(Beginning of DATA UNDER STUDY)

Gene set: GOBP_POSITIVE_REGULATION_OF_EXIT_FROM_MITOSIS
Species: Mus musculus
Database: MSigDB 2026.2.Mm, GO biological process
Description: positive regulation of exit from mitosis
Exact source: GO:0031536

Members (7):
Birc5, Neurog1, Mir124a-3, Mir124a-1, Ube2c, Tgfb1, Mir124a-2
endocardium morphogenesis
Danio rerio, ZFIN single-gene phenotypes, by affected structure or process

The process in which the anatomical structure of the endocardium is generated and organized. The endocardium is an anatomical structure comprised of an endothelium and an extracellular matrix that forms the innermost layer of tissue of the heart, and lines the heart chambers.

Identifier: GO:0003160
Parent terms: is a anatomical structure morphogenesis; part of endocardium development
Child terms with annotated genes: endocardium formation (2)
Aspect: biological process

Genes whose perturbation gives this phenotype (5):
- noto (notochord homeobox): (disrupted) noto<n1/n1> ZDB-PUB-111130-2
- robo1 (roundabout, axon guidance receptor, homolog 1 (Drosophila)): (decreased process quality) s896Tg; twu26Tg + MO1-robo1 ZDB-PUB-110317-47
- smarce1 (SWI/SNF related BAF chromatin remodeling complex subunit E1): (decreased occurrence) smarce1<una1/una1> ZDB-PUB-181020-23
- sox32 (SRY-box transcription factor 32): (disrupted) WT + MO2-sox32 ZDB-PUB-111130-2
- tal1 (T-cell acute lymphocytic leukemia 1): (decreased process quality) WT + MO5-tal1 + MO6-tal1 ZDB-PUB-131029-15; (decreased process quality) sd12Tg; y7Tg + MO5-tal1 + MO6-tal1 (AB) ZDB-PUB-131029-15

Further genes annotated to more specific terms (1):
slit2
Organism: Homo sapiens
Source: miEAA, miRPathDB GO Biological process mature

microRNAs (1):
- hsa-miR-200a-3p

microRNA set: positive regulation of transcription by glucose
# Osteogenic upregulated genes

Organism: Homo sapiens
Source: Enrichr library Enrichr Users Contributed Lists 2020
Set type: gene lists contributed by users
Resource: https://maayanlab.cloud/Enrichr

Genes (179):
SCP2, KRT19, MASP1, SIDT2, LMO7, ALPK2, CD36, NEXN, TPM2, CCNB2, MYBL1, OXTR, TRIM59, PLXDC2, MCM6, GLS, LYRM7, S100A4, CCND1, LMOD1, PRPS1, CD59, CALD1, BPNT1, ST3GAL5,
TPD52L1, ALDH1B1, AK5, NFIX, SESN3, PRR11, KCNMA1, HMGN5, TBC1D2, PODNL1, TK2, MFAP5, ALDH7A1, LSAMP, LYPD6B, INA, LIMA1, PLAU, KRTAP1-4, CHCHD7, MECOM, KRTAP1-1, HAPLN3, SYNPO2, KCNS3,
HSD17B6, SERTAD4, MR1, HLA-DMA, SLC7A8, RCAN3, PRICKLE1, GAP43, ACAN, KRT14, HSPB6, KRTAP1-3, COL15A1, ACTC1, TAGLN, FAM171B, B3GALNT1, GALNT10, GPC4, EDIL3, NRP2, NUSAP1, CFAP263, NYNRIN, KIAA1217,
BIRC5, CTSK, GREM2, VCL, SGCD, CCNB1, ENDOD1, MAP7D3, ACTA2, PLCE1, RMDN1, KRABD5, SCIN, COL4A1, FITM2, LUM, PLCD3, AHNAK2, PALLD, KIF23, THY1, CENPF, PRUNE2, MYL9, SLC25A30,
MYLK, ARHGAP18, KRTAP2-4, RIMS1, LANCL3, S100A6, TCAF1, PPP1R14A, TMEM14A, NDRG3, ATL1, FGF7, OLFML2B, UROS, PPP1R3C, RAB30, SPARC, FHL1, KRTAP2-2, CAV2, SLC44A2, LBH, LRRC32, GRIK2, TENM2,
FZD7, CKB, CRYAB, AMACR, DDAH2, KRTAP2-3, LRRC15, TIMP2, SNAI2, HACD4, BAMBI, ANKH, COMP, PRELP, ANKRD44, COL11A1, HAPLN1, FBLN5, NIPAL3, LAMA2, POSTN, PENK, ENPP1, PLS3, JAZF1,
AS3MT, COX7A1, SNRNP25, COL12A1, NPR3, PRSS23, ESYT1, HSPB7, TNS1, KRTAP1-5, CSPG4, KRTAP2-1, MAP1A, COPZ2, GALNT1, SUMO3, B3GALT2, SKP2, AKIP1, ENPP2, TBC1D2B, SFRP2, ADAMTSL1, SKA2, MEGF8,
LIMCH1, MAMLD1, ITGAV, EFHD1
GO term: clathrin coat assembly
Species: Candidozyma auris
Database: Gene Ontology annotations
Description: The process that results in the assembly of clathrin triskelia into the ordered structure known as a clathrin cage.
Identifier: GO:0048268
Synonyms: clathrin cage assembly
Parent terms: is a protein-containing complex assembly
Aspect: biological process
Evidence codes: IEA electronic annotation

Genes annotated directly (2):
- B9J08_004411: acts upstream of or within, IEA
- CJI97_004474: acts upstream of or within, IEA
Organism: Homo sapiens
Source: ChEA3 tissue library, muscle
Content: genes co-expressed with the factor in samples of this tissue

Co-expressed genes (300):
FBXW4, FOXO4, RXRA, IPO13, PROB1, PDK2, EEF1A2, NEURL1, ARHGEF10L, CBX7, ILRUN, DENND4B, FXYD1, TCEA3, PEX5, USP19, PACS2, LRRC20, KCNA7, ASB10, STIM1, PLPP7, KCNJ11, WDTC1, MAPK12,
SBK1, PACSIN3, AKAP1, CNKSR1, ZNF76, PIP4K2B, SEMA6C, KCNJ12, CAMK2A, ARAF, SGCA, TRAPPC9, MYADML2, CRAT, UBAC1, TEF, TMEM94, LRRC14B, DYRK1B, NLRX1, ADSS1, RGMA, DUSP26, CACNG1, MEF2D,
KIF1C, MVB12B, CAMK2B, RNF123, GAMT, MLLT6, SMTNL2, RNF10, SYPL2, TNNC2, TCAP, ZBTB47, DMTN, VPS4A, SHISA4, AMIGO1, MAF1, TMEM38A, SEMA4D, DCAF11, CACNB1, ANK1, CLUH, TADA2B, ACHE,
ST3GAL3, NATD1, POU6F1, TMEM143, FAAH, KLHL38, SLC29A2, ACADS, TMOD4, COX6A2, FITM1, SCN1B, CCDC69, DVL1, TRAK1, PPM1J, MAPT, ASB16, CAND2, ART1, TMEM201, GYS1, LDHD, CUEDC1, OGDH,
RNF157, PPP1R1A, TECR, MYOZ3, IDH2, TBC1D17, KEAP1, SYNPO, PHKG1, EEPD1, NOL3, ATP2B2, PGAM2, CACNG6, HDAC11, COQ8A, RTN2, USP2, TMEM52, C19orf47, CHCHD10, RPL3L, SLC24A3, FHL3, ENO3,
KCNT1, MACROD1, SH2B2, FLII, CNNM4, IMPA2, TLE2, LMO1, TFEB, PEBP4, NDUFV1, ACO2, PYGM, DUSP29, ASB12, TRIM54, PPP1R3F, FHOD1, BTBD6, SPEG, PRPF40B, ZNF784, PTP4A3, UBE2D4, MYLK2,
ANKRD23, HJV, RILP, CARNS1, MAMSTR, CFAP46, TNNI2, ATG4D, SLC25A42, PARVB, FASTK, DEXI, HHATL, KLHDC3, SMTNL1, APOBEC2, PERM1, ZNRF1, ZER1, AKT2, NMNAT3, DHRS7C, NUDCD3, ACSS2, DUSP13B,
TNNT3, KCTD2, UCKL1, RMND5B, RPUSD4, STK25, PANK4, CIROZ, ATP2A1, PDE4A, MAU2, ORAI1, SDHA, SIRT3, LSM14B, NFE2L1, C3orf18, TRIM7, PCIF1, SCN4A, VWA7, ZNF853, KCNS3, D2HGDH, CARM1,
STBD1, ECSIT, DCAF5, ZNF710, STAT5B, HAGH, DYNLL2, PGM1, CBFA2T3, CPT1B, LBX1, USF2, WDR62, C22orf39, MFN2, GPD1, BIN1, GPIHBP1, POLL, RASD2, RSAD1, MIEF2, ZNF592, CCDC28B, MYOZ1,
MDH2, HEXIM2, UBL4A, MYBPC2, HADH, ALKBH5, ARHGEF15, CRY2, RCSD1, ACADVL, ALDH1L1, SLC25A11, DBNDD2, CTDNEP1, HIF1AN, PLCD3, EXOC3, TOM1, FYCO1, PLCD4, BAG1, TUBA8, MRPL38, DCAF8, COQ9,
PHF2, TLE5, MAP6D1, SRL, FAM50B, ZNF423, GOT2, ARX, CLCN1, SATB1, PLA2G4F, P2RY2, AGPAT3, RASA4, MAP2K7, GPT, FAM53B, MARCHF2, SRPK3, PRKN, RORC, TRIP10, FBP2, PRKACA, ZNF672,
CASQ1, KAT8, JPH2, MOB2, NPEPL1, KBTBD12, CHRNA10, DGKZ, GIMAP6, ESRRA, GPR157, CLIC5, ECH1, PFKFB1, MAOB, ASB2, SAMM50, MIB2, DGLUCY, ZNF358, FEM1A, KANSL3, RASA4B, MAP3K10, S100A1

Transcription factor: THRA (thyroid hormone receptor alpha)
# GOCC_LUMENAL_SIDE_OF_MEMBRANE

Organism: Mus musculus
Source: MSigDB 2026.2.Mm, GO cellular component

lumenal side of membrane

Members (42):
2410137M14Rik Ambp Aqp2 Bdh1 Canx Coa8 Dmd Dnajc19 H13 H2-D1 H2-K1 H2-M1 H2-M10.1 H2-M10.2 H2-M10.3 H2-M10.4 H2-M10.5 H2-M10.6 H2-M11 H2-M2 H2-M3 H2-M5 H2-M9 H2-Q1 H2-Q10
H2-Q2 H2-Q4 H2-Q6 H2-Q7 H2-T22 H2-T23 H2-T24 H2-T3 Kcnq1 Ndufaf5 Noa1 Nucb1 Pkd2 Sppl2a Sppl2b Sppl2c Sppl3

Exact source: GO:0098576
PIPOX
Homo sapiens, Harmonizome dataset Pathway Commons Protein-Protein Interactions

pipecolic acid oxidase.  (NCBI Entrez Gene Database, 51268)

Link: http://www.ncbi.nlm.nih.gov/gene/51268
Set type: interacting protein
Association: protein-protein associations from low-throughput or high-throughput protein-protein interaction data
Measurement: association by data aggregation

Genes (31):
NIPSNAP1, SET, CTNNB1, ACTB, KRT9, ACADVL, ODF2L, HSPA1B, KRT8, C1QBP, PEX5, CTNNA1, ALB, ACTG2, NIPSNAP2, POLR2E, CDH1, ANP32B, XRCC5, HSPD1, ACTN4, HSP90AA1, KRT1, HSPA9, HSPA5,
HNF4A, TGM2, ACTG1, POT1, LMNA, KRT18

(End of DATA UNDER STUDY)

EXERCISE
For every line in the listing above that mentions the word "receptor", make a copy.

TASK ANSWER
- robo1 (roundabout, axon guidance receptor, homolog 1 (Drosophila)): (decreased process quality) s896Tg; twu26Tg + MO1-robo1 ZDB-PUB-110317-47
Transcription factor: THRA (thyroid hormone receptor alpha)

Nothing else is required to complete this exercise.